Risiko lainnya adalah persaingan negara-negara seperti Amerika Serikat, Jepang, Filipina, Denmark, Kanada, dan Taiwan dalam melakukan reformasi perpajakan seperti memberikan insentif pada pajak perusahaan (PPh Badan) untuk menarik investasi akan terus berlanjut di 2019.

Selain hal tersebut, beberapa faktor lainnya yang dapat menyebabkan tidak tercapainya target pajak adalah:

1. Lemahnya Kepatuhan Wajib Pajak
Salah satu faktor yang paling dominan mempengaruhi tingkat penerimaan pajak adalah kepatuhan Wajib Pajak (WP). Pertumbuhan ekonomi tanpa kepatuhan WP belum dapat menjamin peningkatan penerimaan perpajakan.

2. Tingginya Shadow Economy
Dari sudut pandang perpajakan, shadow economy dikatakan hard-to-tax sectors, baik dari usaha legal dari sektor informal (contohnya sektor pertanian dan perikanan) maupun usaha ilegal yang sengaja dilakukan untuk menghindari kewajiban administratif dan perpajakan.

Beberapa penelitian menyatakan bahwa besaran shadow economy di negara berkembang seperti Indonesia bisa mencapai 30%-40% terhadap PDB. Besaran angka tersebut mencerminkan potensi kerugian negara dari sektor pajak yang diakibatkan aktivitas shadow economy.

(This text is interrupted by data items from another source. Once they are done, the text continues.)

MapMan bin: Cell wall organisation > hemicellulose > xyloglucan > biosynthesis > 1,4-beta-glucan synthase (CSLC)
Species: Physcomitrium patens
Database: MapMan bin assignment (PLAZA 5.0)
Identifier: 21.2.1.1.1
Parent terms: is a Cell wall organisation > hemicellulose > xyloglucan > biosynthesis

Genes assigned to this bin (7):
LOC112275154 LOC112292455 LOC112287030 LOC112295593 LOC112293383 LOC112273888 LOC112278395
- ATP + L-arginine → ADP + H+ + N(omega)-phospho-L-arginine in the cytoplasm. ATP:L-arginine Nomega-phosphotransferase (reversible) (EC 2.7.3.3), no gene assigned. NOTES: added after the Biolog update (PR #149); rhea:22940;N(omega)-phospho-L-arginine_P Source
- ADP + H+ + N(omega)-phospho-L-arginine → ATP + L-arginine in the cytoplasm. ATP:L-arginine Nomega-phosphotransferase (EC 2.7.3.3), no gene assigned. NOTES: added after the Biolog update (PR #149); rhea:22940;N(omega)-phospho-L-arginine_P Source
- H+ [cytoplasm] + N(omega)-phospho-L-arginine [cytoplasm] → H+ [extracellular] + N(omega)-phospho-L-arginine [extracellular]. L-arginine phosphate transport in/out via proton symport (reversible), no gene assigned. NOTES: added after the Biolog update (PR #149); seed:rxn05502;N(omega)-phospho-L-arginine_P Source
- H+ [extracellular] + N(omega)-phospho-L-arginine [extracellular] → H+ [cytoplasm] + N(omega)-phospho-L-arginine [cytoplasm]. L-arginine phosphate transport in/out via proton symport, no gene assigned. NOTES: added after the Biolog update (PR #149); seed:rxn05502;N(omega)-phospho-L-arginine_P Source
- H+ [extracellular] + L-asparagine [extracellular] → H+ [cytoplasm] + L-asparagine [cytoplasm]. L-asparagine transport, encoded by G8BQI4_TETPH or G8BU77_TETPH or G8BMI1_TETPH or G8BNJ4_TETPH or G8BWD8_TETPH or G8BQ63_TETPH or G8C0I0_TETPH or G8BNR5_TETPH or G8C0T0_TETPH.
- H+ [vacuole] + L-asparagine [cytoplasm] → H+ [cytoplasm] + L-asparagine [vacuole]. L-asparagine transport, encoded by G8C130_TETPH.
- L-asparagine [cytoplasm] → L-asparagine [mitochondrion]. asparagine transport, encoded by G8BQI4_TETPH or G8BU77_TETPH or G8BMI1_TETPH or G8BNJ4_TETPH or G8BWD8_TETPH or G8BQ63_TETPH or G8C0I0_TETPH or G8BNR5_TETPH.
- H+ [cytoplasm] + L-asparagine [cytoplasm] → H+ [extracellular] + L-asparagine [extracellular]. L-asparagine transport (reversible), encoded by G8BQI4_TETPH or G8BU77_TETPH or G8BMI1_TETPH or G8BNJ4_TETPH or G8BWD8_TETPH or G8BQ63_TETPH or G8C0I0_TETPH or G8BNR5_TETPH or G8C0T0_TETPH.
- H+ [vacuole] + L-aspartate [vacuole] → H+ [cytoplasm] + L-aspartate [cytoplasm]. L-aspartate transport, encoded by G8BZ73_TETPH.
- H+ [vacuole] + L-glutamate [vacuole] → H+ [cytoplasm] + L-glutamate [cytoplasm]. L-glutamate transport, encoded by G8BZ73_TETPH.
- H+ [vacuole] + L-histidine [cytoplasm] → H+ [cytoplasm] + L-histidine [vacuole]. L-histidine transport, vacuolar, encoded by G8BNQ0_TETPH or G8BW77_TETPH.
# 493698 targets

Organism: Arabidopsis lyrata
Source: PlantRegMap
Method: promoter scan with the factor's binding motif, no further support

Genes with the motif in their promoter (297):
311694 311931 312807 313033 313276 317457 320603 320885 321615 323008 323060 323305 324090 324460 325857 328921 335387 336147 336556 336890 338432 339943 341554 342129 344577
344998 345820 347425 353036 355494 355947 355987 357626 358858 359357 359607 470095 470307 470463 470512 471124 471147 471276 472326 472598 473051 473200 473659 473872 473996
474280 475472 475657 476279 476280 477043 477126 477381 477634 477729 477972 478241 478272 478305 478459 478828 479029 479270 479523 479910 480580 480735 481221 481339 481396
481517 481861 482111 482809 482810 483241 483255 483259 483612 483616 483863 484044 484098 484168 484362 484484 484619 484935 485090 485172 485571 485760 485811 486035 486272
486904 487053 487166 487306 487976 488117 488346 488355 488907 488918 489075 489361 489362 489527 489558 489663 489814 490467 490933 491023 491169 491444 491793 492014 492625
493100 493130 493415 493467 493993 494098 494422 494895 495044 495191 495605 495968 496047 496109 496372 496422 496788 496842 496924 497108 497147 887537 887724 888307 888447
890815 891076 891079 891116 892431 892758 893741 894641 894642 895170 895852 895867 896256 896306 896310 896399 896757 897116 897119 897248 897322 897324 897351 897825 899187
899199 899802 900002 900138 901512 902529 903623 903729 903959 904517 904991 905118 905205 906520 906916 907175 907271 908230 910761 913139 913657 914546 915144 915586 916653
916789 916807 916966 917385 919557 919955 920592 921660 921962 922468 922952 923017 923329 924153 924417 924508 925089 925286 925760 926121 926207 926293 926502 926767 927133
927161 927559 927560 927561 927973 927989 928097 928402 929280 929682 929694 929695 930166 930303 931061 931095 931392 931939 932572 933064 933304 934680 934730 934824 935024
935030 936118 936381 937227 937577 937710 938022 938293 938346 938905 939588 940606 941607 941731 942077 942788 943730 944549 944742 946330 946550 946631 946896 947437 947495
947532 947847 948374 948472 949064 949096 949098 949357 950037 950338 950559 950727 950815 950930 950934 951175 951776 951892 951928 952063 952385 952513
# Amino sugar and nucleotide sugar metabolism - Thiovibrio sp. Mzg5
KEGG pathway thiv00520
Organism: Thiovibrio sp. Mzg5
Only part of this genome's gene assignments is listed here.
Class: Metabolism > Glycan biosynthesis and metabolism

[Reactions]
- UDP-glucose <=> UDP-alpha-D-galactose (R00291, EC 5.1.3.2). Catalysed by UDP-glucose 4-epimerase: galE (MDB5_13760).
* 119963464: myosin light chain 5-like [K12753]
* myl7 (119957418): (RefSeq) myosin regulatory light chain 2, atrial isoform isoform X1 [K12754]
* 119969614: myosin regulatory light polypeptide 9 [K12755]
* 119965286: syndecan 3 [K16337]
* sdc4 (119969719): syndecan 4 [K16338]
* thbs1b (119957562): thrombospondin 1 [K16857]
* fbln1 (119954924): (RefSeq) LOW QUALITY PROTEIN: fibulin-1 [K17307]
* 119955912: fibulin-1-like [K17307]
* fbln2 (119973986): (RefSeq) fibulin-2 isoform X1 [K17307]
* 119975484: fibrillin-3-like isoform X1 [K17307]
* obscnb (119966562): (RefSeq) obscurin isoform X1 [K17531; EC 2.7.11.1]
* neb (119962120): (RefSeq) nebulin isoform X1 [K18267]
* 119970612: nesprin-1 [K19326]
* 119966918: Delta14-sterol reductase (lamin-B receptor) [K19532; EC 1.3.1.70]
* ldb3a (119956241): PDZ and LIM domain protein 5/6/7 [K19867]
* pdlim5a (119963515): PDZ and LIM domain protein 5/6/7 [K19867]
* pdlim7 (119964269): PDZ and LIM domain protein 5/6/7 [K19867]
* myot (119965267): (RefSeq) myotilin isoform X1 [K19875]
* 119954451: telethonin-like [K19879]
* 119974966: alpha-actinin-2-like isoform X1 [K21073]
* 119950638: ankyrin repeat domain-containing protein 1 [K21433]
* syne3 (119979382): nesprin-3 [K21761]
* mypn (119979669): (RefSeq) myopalladin isoform X1 [K22028]
* 119955167: leiomodin-2-like [K22030]
* lmod3 (119973100): (RefSeq) leiomodin-3 [K22030]
* 119978691: leiomodin-1-like [K22030]
* sspn (119973253): sarcospan [K22194]
* fbn3 (119952997): fibrillin 2/3 [K23342]
* fbn2 (119970306): fibrillin 2/3 [K23342]
* pdlim1 (119956130): PDZ and LIM domain protein 1/2/3/4 [K23353]
* pdlim2 (119957504): PDZ and LIM domain protein 1/2/3/4 [K23353]
* 119965342: PDZ and LIM domain protein 1/2/3/4 [K23353]
* pdlim3b (119970661): PDZ and LIM domain protein 1/2/3/4 [K23353]
* fmnl1a (119953861): (RefSeq) formin-like protein 1 isoform X1 [K23957]
* 119958101: formin-like protein 3 [K23957]
* 119961940: formin-like protein 2 isoform X1 [K23957]
* 119953584: inverted formin-2-like isoform X1 [K23958]
* 119962247: inverted formin-2-like [K23958]
* snta1 (119969761): alpha-syntrophin [K24063]
* sntb2 (119971043): beta-syntrophin [K24064]
* sntb1 (119972840): beta-syntrophin [K24064]
* synpo2b (119963165): synaptopodin-2 [K24066]
* 119953347: myosin-1B [K24220]
* 119953348: myosin-4-like isoform X1 [K24220]
* 119953769: myosin-4-like [K24220]
* 119953770: myosin-4 [K24220]
* 119966620: myosin-7-like [K24220]
* 119969176: myosin-7-like [K24220]
* fhl3a (119967868): four and a half LIM domains protein 3 [K24414]
* nrap (119979706): nebulin-related-anchoring protein [K24421]
* mybpha (119978160): myosin-binding protein H [K24494]
* myom3 (119964905): myomesin [K24495]
* myom2b (119967632): myomesin [K24495]
* myom1b (119972459): myomesin [K24495]
* nebl (119966431): nebulette-like isoform X1 [K25865]
* myoz1a (119956000): (RefSeq) myozenin-1a [K26050]
* myoz2b (119963164): (RefSeq) myozenin-2b isoform X1 [K26050]
* 119965448: myozenin-2-like [K26050]
* dtna (119972492): dystrobrevin alpha [K26998]
* 119954218: epsilon-sarcoglycan [K27061]
* sgce (119966214): epsilon-sarcoglycan [K27061]
* sgcz (119962886): zeta-sarcoglycan [K27062]
* xirp2b (119962003): xin actin-binding repeat-containing protein [K27381]
* 119972326: xin actin-binding repeat-containing protein [K27381]
* flncb (119973795): (RefSeq) filamin-C [K27393]
* tmem43 (119973720): transmembrane protein 43 [K27488]
MapMan bin: Cell cycle organisation > mitosis and meiosis > meiotic recombination > meiotic exit
Species: Zostera marina
Database: MapMan bin assignment (PLAZA 5.0)
Identifier: 13.3.5.6
Parent terms: is a Cell cycle organisation > mitosis and meiosis > meiotic recombination
Child terms with annotated genes: Cell cycle organisation > mitosis and meiosis > meiotic recombination > meiotic exit > meiotic exit regulator (MS5/TDM1) (1)

Cell cycle organisation > mitosis and meiosis > meiotic recombination > meiotic exit > meiotic exit regulator (MS5/TDM1) (1):
Zosma03g21250
- 139396970: focal adhesion kinase 1-like [K05725; EC 2.7.10.2]
- 139398589: focal adhesion kinase 1-like [K05725; EC 2.7.10.2]
- 139398609: focal adhesion kinase 1-like [K05725; EC 2.7.10.2]
- 139399398: focal adhesion kinase 1-like isoform X1 [K05725; EC 2.7.10.2]
- 139365827: sarcoplasmic/endoplasmic reticulum calcium ATPase 1 isoform X1 [K05853; EC 7.2.2.10]
- 139374870: sarcoplasmic/endoplasmic reticulum calcium ATPase 2-like [K05853; EC 7.2.2.10]
- 139387846: sarcoplasmic/endoplasmic reticulum calcium ATPase 2 [K05853; EC 7.2.2.10]
- 139389686: sarcoplasmic/endoplasmic reticulum calcium ATPase 2-like isoform X1 [K05853; EC 7.2.2.10]
- 139399587: sarcoplasmic/endoplasmic reticulum calcium ATPase 3-like [K05853; EC 7.2.2.10]
- 139406860: sarcoplasmic/endoplasmic reticulum calcium ATPase 1-like [K05853; EC 7.2.2.10]
- 139408574: sarcoplasmic/endoplasmic reticulum calcium ATPase 2-like isoform X1 [K05853; EC 7.2.2.10]
- 139410807: sarcoplasmic/endoplasmic reticulum calcium ATPase 2-like isoform X1 [K05853; EC 7.2.2.10]
- 139417966: sarcoplasmic/endoplasmic reticulum calcium ATPase 1-like [K05853; EC 7.2.2.10]
- 139418869: sarcoplasmic/endoplasmic reticulum calcium ATPase 2 [K05853; EC 7.2.2.10]
- 139420861: sarcoplasmic/endoplasmic reticulum calcium ATPase 1-like [K05853; EC 7.2.2.10]
- atp2a1 (139420951): sarcoplasmic/endoplasmic reticulum calcium ATPase 1 [K05853; EC 7.2.2.10]
- 139400186: cyclic AMP-responsive element-binding protein 1b isoform X1 [K05870]
- 139375363: disintegrin and metalloproteinase domain-containing protein 17-like [K06059; EC 3.4.24.86]
- adam17a (139384195): disintegrin and metalloproteinase domain-containing protein 17a isoform X1 [K06059; EC 3.4.24.86]
- adam17b (139406993): disintegrin and metalloproteinase domain-containing protein 17 [K06059; EC 3.4.24.86]
- pla2g15 (139370681): lysosomal phospholipase A and acyltransferase [K06129; EC 3.1.1.5]
- 139386948: lysosomal phospholipase A and acyltransferase-like [K06129; EC 3.1.1.5]
- 139380981: integrin alpha-V-like isoform X1 [K06487]
- 139404906: integrin alpha-V-like [K06487]
- 139405532: integrin alpha-V-like [K06487]
- 139364650: integrin beta-3-like [K06493]
- 139368210: integrin beta-3-like isoform X1 [K06493]
- 139422198: integrin beta-3-like [K06493]
- 139409153: basigin-like isoform X1 [K06535]
- 139380855: integrin beta-5-like isoform X1 [K06588]
- 139400740: integrin beta-5 [K06588]
- 139376479: disintegrin and metalloproteinase domain-containing protein 10-like [K06704; EC 3.4.24.81]
- 139377194: disintegrin and metalloproteinase domain-containing protein 10 isoform X1 [K06704; EC 3.4.24.81]
- 139385246: disintegrin and metalloproteinase domain-containing protein 10-like [K06704; EC 3.4.24.81]
- 139406353: disintegrin and metalloproteinase domain-containing protein 10-like isoform X1 [K06704; EC 3.4.24.81]
- 139411473: disintegrin and metalloproteinase domain-containing protein 10-like [K06704; EC 3.4.24.81]
Pathway: Taurine and hypotaurine metabolism - Streptococcus milleri
KEGG pathway smie00430
Organism: Streptococcus milleri (Prokaryotes > Bacteria > Bacilli > Streptococcus)
Class: Metabolism > Metabolism of other amino acids

[Phosphate acetyltransferase-acetate kinase pathway, acetyl-CoA => acetate (module M00579, complete in this genome)]
1) Acetyl-CoA <=> Acetyl phosphate. Acetyl-CoA + Orthophosphate <=> CoA + Acetyl phosphate (R00230, EC 2.3.1.8). Catalysed by phosphate acetyltransferase: pta (NCTC11169_01018).
2) Acetyl phosphate <=> Acetate. ATP + Acetate <=> ADP + Acetyl phosphate (R00315, EC 2.7.2.1). Catalysed by acetate kinase: ackA (NCTC11169_00201).

[Further reactions]
* L-Alanine <=> Pyruvate. L-Alanine + NAD+ + H2O <=> Pyruvate + Ammonia + NADH + H+ (R00396, EC 1.4.1.1). Catalysed by alanine dehydrogenase: ald (NCTC11169_00792).

[Modules complete in this genome]
* Phosphate acetyltransferase-acetate kinase pathway, acetyl-CoA => acetate (M00579)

3. Struktur Penerimaan Pajak yang Tidak Berimbang
Struktur penerimaan pajak Indonesia yang tidak berimbang menjadi salah satu penyebab tidak tercapainya penerimaan pajak. Struktur penerimaan pajak Indonesia didominasi oleh pajak tidak langsung, terutama PPh Badan, dengan persentase 25%-28% terhadap pendapatan pajak dalam negeri, sedangkan di negara maju, PPh badan hanya menyumbang 11 persen pada penerimaan perpajakan. Hal ini memberikan kerentanan terhadap penerimaan pajak karena berkorelasi langsung dengan kinerja sektor tertentu.

4. Rendahnya Tax Buoyancy
Idealnya, pertumbuhan ekonomi dengan penerimaan perpajakan memiliki hubungan yang kuat. Korelasi ini ditunjukkan melalui indikator tax bouyancy, yang mana bila pertumbuhan nominal ekonomi sama dengan pertumbuhan nominal pajak, maka tax bouyancy=1. Namun berdasarkan data historis, pertumbuhan ekonomi Indonesia tidak diikuti oleh penerimaan perpajakan yang setara dengan tax buoyancy.

Dalam hal ini, terdapat potensi penerimaan perpajakan dari kegiatan ekonomi yang tidak dapat ditangkap secara optimal. Hal ini menjadi refleksi bahwa perpajakan di Indonesia membutuhkan banyak perbaikan. Tax buoyancy menjadi sangat penting untuk mewujudkan penerimaan perpajakan yang berkelanjutan seiring dengan tumbuhnya ekonomi.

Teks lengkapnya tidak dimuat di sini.